Pertama, Robert mengatakan sering kali menjadi bahan pertanyaan publik mengenai daya eksekusi produk Ombudsman.

Padahal, sangat jelas kewenangan Ombudsman untuk memproses saat menerima setiap aduan atau pelaporan dari masyarakat.

“Termasuk kami (Ombudsman) punya hak memanggil paksa para pihak, baik pelapor atau terlapor. Kami punya hak memproses orang yang menghalangi permitaan keterangan Ombudsman,” tegasnya.

“Bahkan kena diancam pidana dan denda bisa mencapai 10 Miliyar undang-undang menyatakan itu,” lanjutnya.

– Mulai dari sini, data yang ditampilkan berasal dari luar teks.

Monoterpenoid biosynthesis - Populus trichocarpa (black cottonwood)
KEGG pathway pop00902
Organism: Populus trichocarpa (black cottonwood) (Eukaryotes > Plants > Eudicots > Willow family)
Class: Metabolism > Metabolism of terpenoids and polyketides

[Reactions]
* (6E)-8-Hydroxygeraniol => (6E)-8-Oxogeranial. (6E)-8-Hydroxygeraniol + 2 NADP+ <=> (6E)-8-Oxogeranial + 2 NADPH + 2 H+ (R08499, EC 1.1.1.324). Catalysed by 8-hydroxygeraniol dehydrogenase: 7455614, 7463857, 7465262, 7475058, 7475061, 7488065.
* (-)-Menthone => (+)-Neomenthol. (+)-Neomenthol + NADP+ <=> (-)-Menthone + NADPH + H+ (R02548, EC 1.1.1.208). Catalysed by (+)-neomenthol dehydrogenase: 18096352, 18109187, 7460092, 7461753, 7461754, 7464917, 7494064, 7496945.
# Nitrogen metabolism - Candidatus Planktophila vernalis
KEGG pathway pvn00910
Organism: Candidatus Planktophila vernalis (Prokaryotes > Bacteria > Actinomycetota > Planktophila)
Class: Metabolism > Energy metabolism

The biological process of the nitrogen cycle is a complex interplay among different microorganisms catalyzing different reactions, where nitrogen is found in various oxidation states ranging from +5 in nitrate to -3 in ammonia. The core nitrogen cycle involves four reduction pathways and two oxidation pathways. Nitrogen fixation is the process of reducing atmospheric molecular nitrogen to ammonia, a biologically useful reduced form incorporated into amino acids and other vital compounds. The ability of fixing atmospheric nitrogen by the nitrogenase enzyme complex is present in restricted prokaryotes (diazotrophs). The other reduction pathways are assimilatory nitrate reduction and dissimilatory nitrate reduction both for conversion to ammonia, and denitrification. Denitrification is a respiration in which nitrate or nitrite is reduced as a terminal electron acceptor under low oxygen or anoxic conditions, producing gaseous nitrogen compounds (N2, NO and N2O) to the atmosphere. The two oxidation pathways are nitrification and anaerobic ammonium oxidation (anammox). Nitrification is the oxidation of ammonia (NH3) with oxygen into nitrite followed by the oxidation of nitrite into nitrate. The first step is performed by ammonia-oxidizing microorganisms (e.g., Nitrosomonas and Nitrosococcus) and the second step by nitrite-oxidizing microorganisms (e.g., Nitrobacter). Anammox is a biochemical process of oxidizing ammonium (NH4+) into dinitrogen gas (N2) using nitrite as an electron acceptor. It occurs in the anammoxosome, a membrane bound compartment inside the cytoplasm, of anammox bacteria (e.g., Planctomycetes).

Reactions
* Ammonia => L-Glutamine. ATP + L-Glutamate + Ammonia <=> ADP + Orthophosphate + L-Glutamine (R00253, EC 6.3.1.2). Catalysed by glutamine synthetase: A7sIIA15_02050, A7sIIA15_02815, A7sIIA15_03040.
* L-Glutamate <=> Ammonia. L-Glutamate + NAD+ + H2O <=> 2-Oxoglutarate + Ammonia + NADH + H+ (R00243, EC 1.4.1.3). Catalysed by glutamate dehydrogenase (NAD(P)+): A7sIIA15_00155.
* L-Glutamate <=> Ammonia. L-Glutamate + NADP+ + H2O <=> 2-Oxoglutarate + Ammonia + NADPH + H+ (R00248, EC 1.4.1.13, 1.4.1.3). Catalysed by glutamate dehydrogenase (NAD(P)+): A7sIIA15_00155; glutamate synthase (NADPH) large chain: A7sIIA15_04095; glutamate synthase (NADPH) small chain: gltD (A7sIIA15_04090).
* L-Glutamine => L-Glutamate. 2 L-Glutamate + NADP+ <=> L-Glutamine + 2-Oxoglutarate + NADPH + H+ (R00114, EC 1.4.1.13). Catalysed by glutamate synthase (NADPH) large chain: A7sIIA15_04095; glutamate synthase (NADPH) small chain: gltD.
* CO2 => HCO3-. HCO3- + H+ <=> CO2 + H2O (R10092, EC 4.2.1.1). Catalysed by carbonic anhydrase: A7sIIA15_06335.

Kendati demikian, ia menilai semua itu menjadi sebuah tantangan ketika setiap aduan atau laporan yang di maksud sudah diproses akhir esekusi Ombudsman.

“Bagaimana produk Ombdsman lalu seperti dengan Badan Pemeriksa Keuangan (BPK) disampaikan ke (Sesuai Komisi) di DPR RI,” harapnya.

“Diserahkan di sana (DPR RI) secara formal, kemudian eksekusi atau produk teman-teman Ombdsman menjadi pengawasan,” ucapnya.

Perlu dipahami, katanya, lembaganya ini mempunyai katagori Parlementaria Ombudsman.

“Kami ini dipilih dari DPR, tentu usulannya dari bapak Presiden Republik Indonesia. Maka, sepatutnya hasil pekerjaan Ombudsman bersinergi dengan DPR,” tandasnya.

“Kami mengawasi tata kelola dan mall admistrasinya. DPR RI pengawasan secara politiknya. Materinya kurang lebih sama sesungguhnya, beda bobot kewenangan saja,” jelasnyta.

“Kami tiap 3 bulan laporan triwulanan dan tiap tahun laporan hanya sekedar dikirim ke DPR,” jelasnya.

Alasan itulah, ia meminta ke depan dalam penyerahan laporan Ombudsman agar diberikan ruang membuat forum resmi dengan DPR RI.